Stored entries
▼▼▼

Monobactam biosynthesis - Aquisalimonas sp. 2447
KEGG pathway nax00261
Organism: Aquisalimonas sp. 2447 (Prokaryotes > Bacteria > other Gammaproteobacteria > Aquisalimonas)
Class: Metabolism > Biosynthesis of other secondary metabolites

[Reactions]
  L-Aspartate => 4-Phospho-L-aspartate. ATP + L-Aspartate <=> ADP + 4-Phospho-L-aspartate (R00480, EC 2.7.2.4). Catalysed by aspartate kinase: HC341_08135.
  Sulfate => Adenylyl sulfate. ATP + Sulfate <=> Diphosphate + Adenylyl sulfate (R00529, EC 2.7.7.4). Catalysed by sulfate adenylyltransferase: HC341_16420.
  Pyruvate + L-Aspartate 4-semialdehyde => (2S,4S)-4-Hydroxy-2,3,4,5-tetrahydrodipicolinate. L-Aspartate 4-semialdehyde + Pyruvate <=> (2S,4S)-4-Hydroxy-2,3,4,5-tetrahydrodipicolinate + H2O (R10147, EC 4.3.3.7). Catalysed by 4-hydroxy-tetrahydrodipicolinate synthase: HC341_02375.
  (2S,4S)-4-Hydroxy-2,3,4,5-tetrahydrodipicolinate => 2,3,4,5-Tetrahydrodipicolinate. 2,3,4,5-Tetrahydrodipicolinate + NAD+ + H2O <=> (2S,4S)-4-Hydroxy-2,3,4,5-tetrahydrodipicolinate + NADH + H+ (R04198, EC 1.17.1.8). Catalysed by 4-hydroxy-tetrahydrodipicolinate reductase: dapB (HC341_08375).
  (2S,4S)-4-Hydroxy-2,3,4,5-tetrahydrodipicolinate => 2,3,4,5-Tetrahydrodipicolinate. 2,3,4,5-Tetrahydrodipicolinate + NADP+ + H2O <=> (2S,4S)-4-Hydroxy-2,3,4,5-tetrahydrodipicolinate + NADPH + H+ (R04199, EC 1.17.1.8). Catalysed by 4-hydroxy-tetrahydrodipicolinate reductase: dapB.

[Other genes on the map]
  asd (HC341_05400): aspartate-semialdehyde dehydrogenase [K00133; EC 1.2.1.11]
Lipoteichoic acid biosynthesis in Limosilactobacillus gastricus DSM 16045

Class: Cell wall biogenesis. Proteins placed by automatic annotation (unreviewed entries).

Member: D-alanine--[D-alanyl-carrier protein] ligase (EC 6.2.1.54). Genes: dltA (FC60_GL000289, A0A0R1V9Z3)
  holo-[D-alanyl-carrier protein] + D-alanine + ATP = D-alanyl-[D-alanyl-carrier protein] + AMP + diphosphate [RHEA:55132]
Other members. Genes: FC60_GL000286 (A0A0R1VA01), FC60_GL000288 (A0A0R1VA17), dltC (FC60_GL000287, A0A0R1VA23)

▲▲▲
▼▼▼

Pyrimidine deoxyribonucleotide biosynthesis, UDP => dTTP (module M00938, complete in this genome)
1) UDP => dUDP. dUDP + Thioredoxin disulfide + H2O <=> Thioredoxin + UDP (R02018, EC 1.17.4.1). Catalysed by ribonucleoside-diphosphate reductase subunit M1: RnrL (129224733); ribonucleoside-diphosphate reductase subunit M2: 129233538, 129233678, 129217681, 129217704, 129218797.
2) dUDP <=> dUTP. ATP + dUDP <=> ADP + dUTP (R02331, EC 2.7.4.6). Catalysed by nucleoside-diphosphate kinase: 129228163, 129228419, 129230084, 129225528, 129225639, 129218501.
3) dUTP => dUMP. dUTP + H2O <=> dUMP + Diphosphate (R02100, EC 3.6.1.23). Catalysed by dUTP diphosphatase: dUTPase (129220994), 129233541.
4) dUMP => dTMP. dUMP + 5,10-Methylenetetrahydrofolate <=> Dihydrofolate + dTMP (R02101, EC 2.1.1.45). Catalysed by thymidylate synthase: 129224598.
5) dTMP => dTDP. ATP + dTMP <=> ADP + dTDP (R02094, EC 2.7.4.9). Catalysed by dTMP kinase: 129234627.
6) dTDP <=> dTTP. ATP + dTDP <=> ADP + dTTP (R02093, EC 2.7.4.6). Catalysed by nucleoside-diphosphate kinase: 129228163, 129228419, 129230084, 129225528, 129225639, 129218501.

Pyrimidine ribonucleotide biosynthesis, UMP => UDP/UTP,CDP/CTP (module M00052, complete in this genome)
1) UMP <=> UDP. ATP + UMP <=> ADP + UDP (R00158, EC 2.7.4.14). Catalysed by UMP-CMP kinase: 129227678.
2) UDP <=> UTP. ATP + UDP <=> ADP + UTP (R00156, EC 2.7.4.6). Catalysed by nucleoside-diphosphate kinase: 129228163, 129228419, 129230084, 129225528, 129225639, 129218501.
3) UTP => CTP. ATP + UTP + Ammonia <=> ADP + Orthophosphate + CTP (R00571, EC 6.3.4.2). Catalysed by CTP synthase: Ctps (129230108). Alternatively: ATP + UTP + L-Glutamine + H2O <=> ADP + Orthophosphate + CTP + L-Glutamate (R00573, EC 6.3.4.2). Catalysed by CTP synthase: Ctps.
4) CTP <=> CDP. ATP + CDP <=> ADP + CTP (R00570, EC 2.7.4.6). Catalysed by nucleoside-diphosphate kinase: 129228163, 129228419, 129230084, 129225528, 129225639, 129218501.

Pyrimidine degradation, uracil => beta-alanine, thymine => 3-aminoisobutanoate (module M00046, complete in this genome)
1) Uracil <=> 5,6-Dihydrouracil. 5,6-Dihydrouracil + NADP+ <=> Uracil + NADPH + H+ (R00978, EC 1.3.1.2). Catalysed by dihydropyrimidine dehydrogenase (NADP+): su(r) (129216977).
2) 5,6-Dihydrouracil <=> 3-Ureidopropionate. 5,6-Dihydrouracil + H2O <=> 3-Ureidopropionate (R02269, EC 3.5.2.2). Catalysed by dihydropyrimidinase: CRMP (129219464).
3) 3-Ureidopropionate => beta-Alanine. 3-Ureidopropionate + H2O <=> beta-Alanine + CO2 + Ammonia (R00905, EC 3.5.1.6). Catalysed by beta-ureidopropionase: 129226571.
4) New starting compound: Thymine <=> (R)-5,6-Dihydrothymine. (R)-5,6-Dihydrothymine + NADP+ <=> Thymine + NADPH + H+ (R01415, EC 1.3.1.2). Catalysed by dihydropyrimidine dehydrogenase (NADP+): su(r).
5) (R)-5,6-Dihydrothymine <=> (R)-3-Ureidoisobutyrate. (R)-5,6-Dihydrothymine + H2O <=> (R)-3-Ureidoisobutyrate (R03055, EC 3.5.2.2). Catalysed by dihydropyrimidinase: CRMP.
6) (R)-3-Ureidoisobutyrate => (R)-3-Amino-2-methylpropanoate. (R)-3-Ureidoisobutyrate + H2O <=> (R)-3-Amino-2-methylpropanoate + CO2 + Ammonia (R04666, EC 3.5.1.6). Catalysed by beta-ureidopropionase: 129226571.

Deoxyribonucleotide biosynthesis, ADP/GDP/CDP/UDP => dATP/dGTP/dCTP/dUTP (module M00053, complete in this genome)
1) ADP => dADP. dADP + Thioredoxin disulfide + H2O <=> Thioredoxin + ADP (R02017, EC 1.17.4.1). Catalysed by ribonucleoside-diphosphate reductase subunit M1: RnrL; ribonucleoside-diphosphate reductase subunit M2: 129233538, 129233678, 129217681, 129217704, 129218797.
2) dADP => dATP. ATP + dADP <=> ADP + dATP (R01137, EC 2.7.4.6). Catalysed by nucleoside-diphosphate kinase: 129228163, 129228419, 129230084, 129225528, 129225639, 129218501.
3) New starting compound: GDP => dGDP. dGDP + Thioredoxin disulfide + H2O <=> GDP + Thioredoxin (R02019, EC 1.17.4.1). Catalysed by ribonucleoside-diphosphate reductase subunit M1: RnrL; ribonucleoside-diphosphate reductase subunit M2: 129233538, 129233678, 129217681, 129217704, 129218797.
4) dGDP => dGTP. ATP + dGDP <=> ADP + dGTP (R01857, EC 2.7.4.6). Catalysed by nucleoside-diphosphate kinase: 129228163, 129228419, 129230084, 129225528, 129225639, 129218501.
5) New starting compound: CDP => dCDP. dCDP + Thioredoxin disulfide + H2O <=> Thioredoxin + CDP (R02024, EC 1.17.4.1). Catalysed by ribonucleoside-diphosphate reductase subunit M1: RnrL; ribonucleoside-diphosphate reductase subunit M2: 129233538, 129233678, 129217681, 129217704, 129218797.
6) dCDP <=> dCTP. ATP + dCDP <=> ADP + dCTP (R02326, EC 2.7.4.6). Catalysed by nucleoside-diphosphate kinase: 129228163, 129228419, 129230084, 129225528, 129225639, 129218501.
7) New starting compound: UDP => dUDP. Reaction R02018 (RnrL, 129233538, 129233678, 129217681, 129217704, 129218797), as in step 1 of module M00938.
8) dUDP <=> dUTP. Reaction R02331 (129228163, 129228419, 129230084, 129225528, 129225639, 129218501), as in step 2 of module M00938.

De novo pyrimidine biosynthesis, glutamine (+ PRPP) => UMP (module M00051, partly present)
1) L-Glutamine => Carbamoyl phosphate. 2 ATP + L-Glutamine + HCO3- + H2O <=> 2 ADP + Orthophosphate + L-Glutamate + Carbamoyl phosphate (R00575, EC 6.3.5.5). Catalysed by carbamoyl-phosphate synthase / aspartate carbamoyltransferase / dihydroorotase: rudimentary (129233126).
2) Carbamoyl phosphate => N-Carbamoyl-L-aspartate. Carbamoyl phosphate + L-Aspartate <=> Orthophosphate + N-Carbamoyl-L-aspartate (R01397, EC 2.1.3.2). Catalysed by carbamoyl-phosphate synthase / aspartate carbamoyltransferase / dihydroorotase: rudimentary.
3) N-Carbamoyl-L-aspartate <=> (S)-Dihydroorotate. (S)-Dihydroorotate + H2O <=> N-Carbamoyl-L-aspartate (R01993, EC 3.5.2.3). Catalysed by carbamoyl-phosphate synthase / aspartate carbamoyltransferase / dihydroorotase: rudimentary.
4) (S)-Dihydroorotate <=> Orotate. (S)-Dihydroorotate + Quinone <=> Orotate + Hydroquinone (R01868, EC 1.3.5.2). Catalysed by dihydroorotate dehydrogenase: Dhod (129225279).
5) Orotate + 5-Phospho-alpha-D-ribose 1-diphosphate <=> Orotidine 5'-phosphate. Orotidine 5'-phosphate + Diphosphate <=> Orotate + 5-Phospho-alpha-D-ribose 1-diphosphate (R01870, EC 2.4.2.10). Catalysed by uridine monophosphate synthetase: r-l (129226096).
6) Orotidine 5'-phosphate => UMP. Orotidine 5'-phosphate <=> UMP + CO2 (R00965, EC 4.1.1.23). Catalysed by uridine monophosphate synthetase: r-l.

▲▲▲

Your assignment
In the records above, the line with "6) (R)-3-Ureidoisobutyrate =>" marks the start and the line with "Deoxyribonucleotide biosynthesis, ADP/GDP/CDP/UDP" marks the end; copy that stretch exactly, both lines included, and nothing else.

Response box
6) (R)-3-Ureidoisobutyrate => (R)-3-Amino-2-methylpropanoate. (R)-3-Ureidoisobutyrate + H2O <=> (R)-3-Amino-2-methylpropanoate + CO2 + Ammonia (R04666, EC 3.5.1.6). Catalysed by beta-ureidopropionase: 129226571.

Deoxyribonucleotide biosynthesis, ADP/GDP/CDP/UDP => dATP/dGTP/dCTP/dUTP (module M00053, complete in this genome)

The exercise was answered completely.